Mesmo com esse lado menos bem resolvido, foi muito fácil gostar do Honda HR-V nos dias em que convivi com ele. Na rotina, ele se mostrou um ótimo companheiro: simples de conduzir, confortável e com consumo baixo na medida certa - que é justamente uma das razões de existir do conjunto híbrido.

No uso urbano, cheguei a registrar 3,9 l/100 km. Já em estrada (em torno de 90 km/h), subiu para 5,2-5,3 l. Foi apenas na rodovia, dependente essencialmente do motor a combustão, que mostrou mais “apetite”, chegando a 7,0 l/100 km.

Devolvi o HR-V à Honda com média final de 5,8 l/100 km, com muita rodovia no percurso - não muito distante dos 5,4 l/100 km oficiais no ciclo combinado WLTP. Se os seus deslocamentos forem sobretudo urbanos, é fácil ficar em médias perto de 4,5 l/100 km. Mesmo com números positivos, há concorrentes que fazem melhor.

Preço (muito) alto

Se o Honda HR-V tem vários pontos fortes, o preço definitivamente não é um deles. Mesmo levando em conta que esta é a versão topo de linha, com uma lista extensa de equipamentos de série, os 42 750 euros pedidos (preço chave na mão) são realmente muito altos.

Dá para olhar, por exemplo, para o Kia Niro HEV, talvez um dos rivais mais diretos do HR-V. O sul-coreano oferece mais espaço e um pacote de equipamentos de série tão completo quanto o do japonês, além de ser ainda mais econômico (4,7 l/100 km oficiais) - como o João Delfim Tomé comprovou ao testá-lo.
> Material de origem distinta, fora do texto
AGORA2 Lachnospiraceae bacterium 1 1 57FAA: Terpenoid backbone biosynthesis
Organism: Lachnospiraceae bacterium 1 1 57FAA
14 reactions and 8 genes.
Reactions are grouped by the subsystem they have in other AGORA2 strains.

1. 1-deoxy-D-xylulose 5-phosphate synthase (DXPS), EC 4.1.3.37
   Glyceraldehyde 3-phosphate + H+ + Pyruvate -> CO2 + 1-deoxy-D-xylulose 5-phosphate  (cytoplasm)
   MetaNetX MNXR55306

2. 1-deoxy-D-xylulose reductoisomerase, reversible (DXPRIr), EC 1.1.1.267
   1-deoxy-D-xylulose 5-phosphate + H+ + NADPH <-> 2-C-methyl-D-erythritol 4-phosphate + NADP+  (cytoplasm)
   Genes: HMPREF0990_RS10595
   MetaNetX MNXR1818

3. 2-C-methyl-D-erythritol 4-phosphate cytidylyltransferase (MEPCT), EC 2.7.7.60
   2-C-methyl-D-erythritol 4-phosphate + CTP + H+ -> 4-(cytidine 5-diphospho)-2-C-methyl-D-erythritol + Diphosphate  (cytoplasm)
   Genes: HMPREF0990_RS13065
   MetaNetX MNXR69431

4. 4-(cytidine 5-diphospho)-2-C-methyl-D-erythritol kinase (CDPMEK), EC 2.7.1.148
   4-(cytidine 5-diphospho)-2-C-methyl-D-erythritol + ATP -> 2-phospho-4-(cytidine 5-diphospho)-2-C-methyl-D-erythritol + ADP + H+  (cytoplasm)
   Genes: HMPREF0990_RS02305
   MetaNetX MNXR1102

5. 2-C-methyl-D-erythritol 2,4-cyclodiphosphate synthase (MECDPS), EC 4.6.1.12
   2-phospho-4-(cytidine 5-diphospho)-2-C-methyl-D-erythritol -> 2-C-methyl-D-erythritol 2,4-cyclodiphosphate + CMP  (cytoplasm)
   Genes: HMPREF0990_RS00355
   MetaNetX MNXR3474

6. 2C-methyl-D-erythritol 2,4 cyclodiphosphate dehydratase (MECDPDH2), EC 1.17.7.1
   2-C-methyl-D-erythritol 2,4-cyclodiphosphate + NADH -> 1-hydroxy-2-methyl-2-(E)-butenyl 4-diphosphate + H2O + NAD+  (cytoplasm)
   Genes: HMPREF0990_RS00640
   MetaNetX MNXR55700

7. 1-hydroxy-2-methyl-2-(E)-butenyl 4-diphosphate reductase (dmpp) (DMPPS), EC 1.17.1.2
   1-hydroxy-2-methyl-2-(E)-butenyl 4-diphosphate + H+ + NADH -> Dimethylallyl diphosphate + H2O + NAD+  (cytoplasm)
   Genes: HMPREF0990_RS04845 or HMPREF0990_RS04850
   MetaNetX MNXR68731

8. 4-hydroxy-3-methylbut-2-enyl diphosphate reductase (NADP), reversible (DMPPS2r), EC 1.17.1.2
   1-hydroxy-2-methyl-2-(E)-butenyl 4-diphosphate + H+ + NADPH <-> Dimethylallyl diphosphate + H2O + NADP+  (cytoplasm)
   Genes: HMPREF0990_RS04845 or HMPREF0990_RS04850
   MetaNetX MNXR71767

9. 1-hydroxy-2-methyl-2-(E)-butenyl 4-diphosphate reductase (ipdp) (IPDPS), EC 1.17.1.2
   1-hydroxy-2-methyl-2-(E)-butenyl 4-diphosphate + H+ + NADH -> H2O + Isopentenyl diphosphate + NAD+  (cytoplasm)
   Genes: HMPREF0990_RS04845 or HMPREF0990_RS04850
   MetaNetX MNXR55660

10. geranylgeranyltranstransferase (GGTT), EC 2.5.1.81
   2-trans,6-trans,10-trans-geranylgeranyl diphosphate(3-) + Isopentenyl diphosphate -> all-trans-Pentaprenyl diphosphate + Diphosphate  (cytoplasm)
   Genes: HMPREF0990_RS04805
   MetaNetX MNXR71442

11. trans-pentaprenyltranstransferase (PPTT), EC 2.5.1.90
   Isopentenyl diphosphate + all-trans-Pentaprenyl diphosphate -> all-trans-Hexaprenyl diphosphate + Diphosphate  (cytoplasm)
   Genes: HMPREF0990_RS04805
   MetaNetX MNXR74519

12. trans-hexaprenyltranstransferase (HEXTT), EC 2.5.1.30
   all-trans-Hexaprenyl diphosphate + Isopentenyl diphosphate -> all-trans-Heptaprenyl diphosphate + Diphosphate  (cytoplasm)
   Genes: HMPREF0990_RS04805 and unknown gene
   MetaNetX MNXR69238

13. all-trans-Heptaprenyltransferase (HETT), EC 2.5.1.90
   all-trans-Heptaprenyl diphosphate + Isopentenyl diphosphate -> all-trans-Octaprenyl diphosphate + Diphosphate  (cytoplasm)
   MetaNetX MNXR74518

14. isopentenyl-diphosphateNAD(P)+ oxidoreductase (IPDPS2), EC 1.17.1.2
   1-hydroxy-2-methyl-2-(E)-butenyl 4-diphosphate + H+ + NADPH -> H2O + Isopentenyl diphosphate + NADP+  (cytoplasm)
   Genes: HMPREF0990_RS04850 or HMPREF0990_RS04845
   MetaNetX MNXR57060

Genes: HMPREF0990_RS02305, HMPREF0990_RS04845, HMPREF0990_RS04850, HMPREF0990_RS10595, HMPREF0990_RS04805, HMPREF0990_RS00640, HMPREF0990_RS00355, HMPREF0990_RS13065
AGORA2 Escherichia coli KTE184: Aminosugar metabolism
Organism: Escherichia coli KTE184
17 reactions and 31 genes.

reaction | equation | compartment | EC | gene rule | PMID
ACNML: N-Acetylneuraminate lyase | N-acetylneuraminate => N-acetyl-D-mannosamine + Pyruvate | cytosol | 4.1.3.3 | (A13E_RS00225 or WP_000224721.1) or (A13E_RS00225 or WP_000224721.1) | -
AMANK: N-Acetyl-D-Mannosamine Kinase | N-acetyl-D-mannosamine + ATP => N-acetyl-D-mannosamine 6-phosphate(2-) + ADP + H+ | cytosol | 2.7.1.60 | WP_000209003.1 or A13E_RS00240 | -
AMANAPEr: N-acetylmannosamine 6-phosphate epimerase | N-acetyl-D-mannosamine 6-phosphate(2-) <=> N-acetyl-D-glucosamine 6-phosphate(2-) | cytosol | 5.1.3.9 | A13E_RS01605 or A13E_RS00235 or WP_000859647.1 | -
ACGAMPM: Phosphoacetylglucosamine Mutase | N-acetyl-D-glucosamine 6-phosphate(2-) <=> N-Acetyl-D-glucosamine 1-phosphate | cytosol | 5.4.2.3 | WP_000816471.1 or A13E_RS16925 or WP_000090579.1 | -
UAGDP: UDP-N-Acetylglucosamine Diphosphorylase | N-Acetyl-D-glucosamine 1-phosphate + H+ + UTP => Diphosphate + UDP-N-acetyl-alpha-D-glucosamine(2-) | cytosol | 2.7.7.23 | 1181730.3.647_5_4.peg | -
UAG2E: UDP-N-acetylglucosamine 2-epimerase | UDP-N-acetyl-alpha-D-glucosamine(2-) <=> UDP-N-acetyl-D-mannosamine | cytosol | 5.1.3.14 | A13E_RS19875 or WP_000866672.1 | -
UACMAMO: UDP-N-acetyl-D-mannosamine oxidoreductase | H2O + 2 NAD+ + UDP-N-acetyl-D-mannosamine => 3 H+ + 2 NADH + UDP-N-acetyl-D-mannosaminouronate | cytosol | 1.1.1.336 | WP_000006625.1 or A13E_RS19870 | -
UAG2EMA: UDP-N-acetyl-D-glucosamine 2-epimerase (Hydrolysis) | H2O + UDP-N-acetyl-alpha-D-glucosamine(2-) <=> N-acetyl-D-mannosamine + H+ + UDP | cytosol | 3.2.1.183, 5.1.3.14, 5.1.3.7 | A13E_RS19875 or WP_000866672.1 | -
UAG4E: UDP-N-Acetylglucosamine 4-Epimerase | UDP-N-acetyl-alpha-D-glucosamine(2-) <=> UDP-N-acetyl-D-galactosamine(2-) | cytosol | 5.1.3.7 | A13E_RS12985 or (WP_001265443.1 or A13E_RS12985) | -
UAGAAT: UDP-N-acetylglucosamine acyltransferase | (R)-3-Hydroxytetradecanoyl-[acyl-carrier protein] + UDP-N-acetyl-alpha-D-glucosamine(2-) <=> acyl carrier protein + UDP-3-O-(3-hydroxytetradecanoyl)-N-acetylglucosamine | cytosol | 2.3.1.129 | A13E_RS15975 or WP_000565966.1 | -
UAGCVT_r: UDP-N-acetylglucosamine 1-carboxyvinyltransferase (EC 2.5.1.7) | Phosphoenolpyruvate + UDP-N-acetyl-alpha-D-glucosamine(2-) <=> phosphate + UDP-N-acetyl-3-O-(1-carboxyvinyl)-D-glucosamine | cytosol | 2.5.1.7 | A13E_RS00375 or WP_000357259.1 | -
AGDC: N-Acetylglucosamine-6-Phosphate Deacetylase | N-acetyl-D-glucosamine 6-phosphate(2-) + H2O => Acetate + D-Glucosamine 6-phosphate | cytosol | 3.5.1.25 | WP_000271153.1 or A13E_RS13355 or WP_001326138.1 | -
G6PDA: Glucosamine-6-Phosphate Deaminase | D-Glucosamine 6-phosphate + H2O => D-Fructose 6-phosphate + Ammonium | cytosol | 3.5.99.6 | WP_001237072.1 or A13E_RS13350 or WP_000766901.1 | -
GF6PTA: Glutamine-Fructose-6-Phosphate Transaminase | D-Fructose 6-phosphate + L-glutamine => D-Glucosamine 6-phosphate + L-glutamate | cytosol | 2.6.1.16 | 1181730.3.646.peg | -
AHEXASE3: Hexosaminidase | N,N-diacetylchitobiose + H2O <=> 2 N-acetyl-D-glucosamine | cytosol | 3.2.1.52 | WP_000529331.1 | -
G4E: UDPglucosamine 4-epimerase | UDP-glucosamine <=> UDP-galactosamine | cytosol | - | A13E_RS12985 or WP_001265443.1 | -
HEX10: Hexokinase (D-Glucosamine:ATP) | ATP + D-Glucosamine => ADP + D-Glucosamine 6-phosphate + H+ | cytosol | 2.7.1.1, 2.7.1.8 | WP_001593515.1 or A13E_RS05780 | -
One subsystem of Path2Models BMID000000142463, a genome-scale metabolic model of Wolbachia endosymbiont of Drosophila simulans wHa: 13 reactions and 9 genes.
The model assigns no subsystems; reactions are grouped by the KEGG pathway of their KEGG reaction. Arrows are two-way because the pipeline did not curate directions.

- H(+) + UDP-N-acetylmuramoyl-L-alanyl-D-glutamyl-6-carboxy-L-lysyl-D-alanyl-D-alanine + ADP + phosphate <=> UDP-N-acetylmuramoyl-L-alanyl-D-gamma-glutamyl-meso-2,6-diaminoheptanedioate(4-) + ATP + D-alanyl-D-alanine in the intracellular. UDP-N-acetylmuramoyl-L-alanyl-D-glutamyl-meso-2,6-diaminoheptanedioate:D-alanyl-D-alanine ligase(ADP-forming) (EC 6.3.2.10, 6.3.2.15), encoded by wHa_09460. KEGG R04617.
- H(+) + ADP + UDP-N-acetyl-alpha-D-muramoyl-L-alanyl-gamma-D-glutamyl-L-lysyl-D-alanyl-D-alanine + phosphate <=> ATP + D-alanyl-D-alanine + UDP-N-acetylmuramoyl-L-alanyl-D-gamma-glutamyl-L-lysine(3-) in the intracellular. UDP-N-acetylmuramoyl-L-alanyl-D-glutamyl-L-lysine:alanyl-D-alanine ligase (ADP-forming) (EC 6.3.2.10), encoded by wHa_09460. KEGG R04573.
- H(+) + D-alanyl-D-alanine + ADP + phosphate <=> 2 D-alanine zwitterion + ATP in the intracellular. D-alanine:D-alanine ligase (ADP-forming) (EC 6.3.2.4), encoded by wHa_01330. KEGG R01150.
- H(+) + UDP-N-acetylmuramoyl-L-alanyl-D-gamma-glutamyl-meso-2,6-diaminoheptanedioate(4-) + ADP + phosphate <=> ATP + meso-2,6-diaminopimelic acid dizwitterion + UDP-N-acetylmuramoyl-L-alanyl-D-glutamate(4-) in the intracellular. UDP-N-acetylmuramoyl-L-alanyl-D-glutamate:(L)-meso-2,6-diaminoheptanedioate gamma-ligase (ADP-forming) (EC 6.3.2.13), encoded by wHa_07770. KEGG R02788.
- H(+) + ADP + phosphate + UDP-N-acetylmuramoyl-L-alanyl-D-glutamate(4-) <=> UDP-N-acetylmuramoyl-L-alaninate(3-) + ATP + D-glutamate in the intracellular. UDP-N-acetylmuramoyl-L-alanine:D-glutamate ligase(ADP-forming) (EC 6.3.2.9), encoded by wHa_07310. KEGG R02783.
- H(+) + UDP-N-acetylmuramoyl-L-alaninate(3-) + ADP + phosphate <=> ATP + L-alanine zwitterion + UDP-N-acetyl-alpha-D-muramate in the intracellular. UDP-N-acetylmuramate:L-alanine ligase (ADP-forming) (EC 6.3.2.8), encoded by wHa_02850. KEGG R03193.
- H(+) + NADH(2-) + UDP-N-acetyl-3-O-(1-carboxylatovinyl)-alpha-D-glucosamine <=> UDP-N-acetyl-alpha-D-muramate + NAD(+) in the intracellular. UDP-N-acetylmuramate:NADP+ oxidoreductase (EC 1.1.1.158), encoded by wHa_04310. KEGG R03191.
- H(+) + UDP-N-acetyl-3-O-(1-carboxylatovinyl)-alpha-D-glucosamine + NADPH <=> NADP(+) + UDP-N-acetyl-alpha-D-muramate in the intracellular. UDP-N-acetylmuramate:NADP+ oxidoreductase (EC 1.1.1.158), encoded by wHa_04310. KEGG R03192.
- H(+) + undecaprenyldiphosphonato-N-acetyl-(N-acetylglucosaminyl)muramoyl-L-alanyl-gamma-D-glutamyl-L-lysyl-D-alanyl-D-alanine + UDP <=> undecaprenyldiphosphonato-N-acetylmuramoyl-L-alanyl-D-gamma-glutamyl-L-lysyl-D-alanyl-D-alanine + UDP-N-acetyl-alpha-D-glucosamine(2-) in the intracellular. UDP-N-acetyl-D-glucosamine:N-acetyl-alpha-D-muramyl(oyl-L-Ala-gamma-D-Glu-L-Lys-D-Ala-D-Ala)-diphosphoundecaprenol 4-beta-N-acetylglucosaminlytransferase (EC 2.4.1.227), encoded by wHa_05250. KEGG R05662, R06173.
- undecaprenyldiphosphonato-N-acetylmuramoyl-L-alanyl-D-gamma-glutamyl-L-lysyl-D-alanyl-D-alanine + UMP(2-) <=> UDP-N-acetyl-alpha-D-muramoyl-L-alanyl-gamma-D-glutamyl-L-lysyl-D-alanyl-D-alanine + ditrans,octacis-undecaprenyl phosphate in the intracellular. UDPMurAc(oyl-L-Ala-D-gamma-Glu-L-Lys-D-Ala-D-Ala):undecaprenyl-phosphate phospho-N-acetylmuramoyl-pentapeptide-transferase (EC 2.7.8.13), encoded by wHa_09210. KEGG R05629.
- UDP-N-acetylmuramoyl-L-alanyl-D-glutamyl-6-carboxy-L-lysyl-D-alanyl-D-alanine + ditrans,octacis-undecaprenyl phosphate <=> N-acetylmuramoyl-L-alanyl-D-glutamyl-meso-2,6-diaminopimelyl-D-alanyl-D-alanine-diphosphoundecaprenol + UMP(2-) in the intracellular. UDP-N-acetylmuramoyl-L-alanyl-gamma-D-glutamyl-meso-2,6-diaminopimeloyl-D-alanyl-D-alanine:undecaprenyl-phosphate phospho-N-acetylmuramoyl-pentapeptide-transferase (EC 2.7.8.13), encoded by wHa_09210. KEGG R05630.
- H(+) + N-acetylmuramoyl-L-alanyl-D-glutamyl-meso-2,6-diaminopimelyl-D-alanyl-D-alanine-diphosphoundecaprenyl-N-acetylglucosamine + UDP <=> N-acetylmuramoyl-L-alanyl-D-glutamyl-meso-2,6-diaminopimelyl-D-alanyl-D-alanine-diphosphoundecaprenol + UDP-N-acetyl-alpha-D-glucosamine(2-) in the intracellular. UDP-N-acetyl-D-glucosamine:undecaprenyl-diphospho-N-acetylmuramoyl-L-alanyl-gamma-D-glutamyl-meso-2,6-diaminopimeloyl-D-alanyl-D-alanine 4-beta-N-acetylglucosaminlytransferase (EC 2.4.1.227), encoded by wHa_05250. KEGG R05032, R06174.
- UDP-N-acetyl-alpha-D-glucosamine(2-) + phosphoenolpyruvate <=> UDP-N-acetyl-3-O-(1-carboxylatovinyl)-alpha-D-glucosamine + phosphate in the intracellular. Phosphoenolpyruvate:UDP-N-acetyl-D-glucosamine 1-carboxyvinyl-transferase (EC 2.5.1.7), encoded by wHa_09990. KEGG R00660.

Subsystem: Peptidoglycan biosynthesis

E, para completar, custa 37 900 euros (sem despesas administrativas), bem abaixo do HR-V.

Talvez mais preocupante seja o fato de o Toyota Corolla Cross 2.0 HEV, bem mais potente (197 cv) e, curiosamente, potencialmente mais econômico (5,0 l/100 km oficiais), ficar a pouco mais de dois mil euros de distância.

Ainda assim, existem versões mais acessíveis do HR-V. A opção de entrada, Elegance, começa em 36 250 euros (preço chave na mão).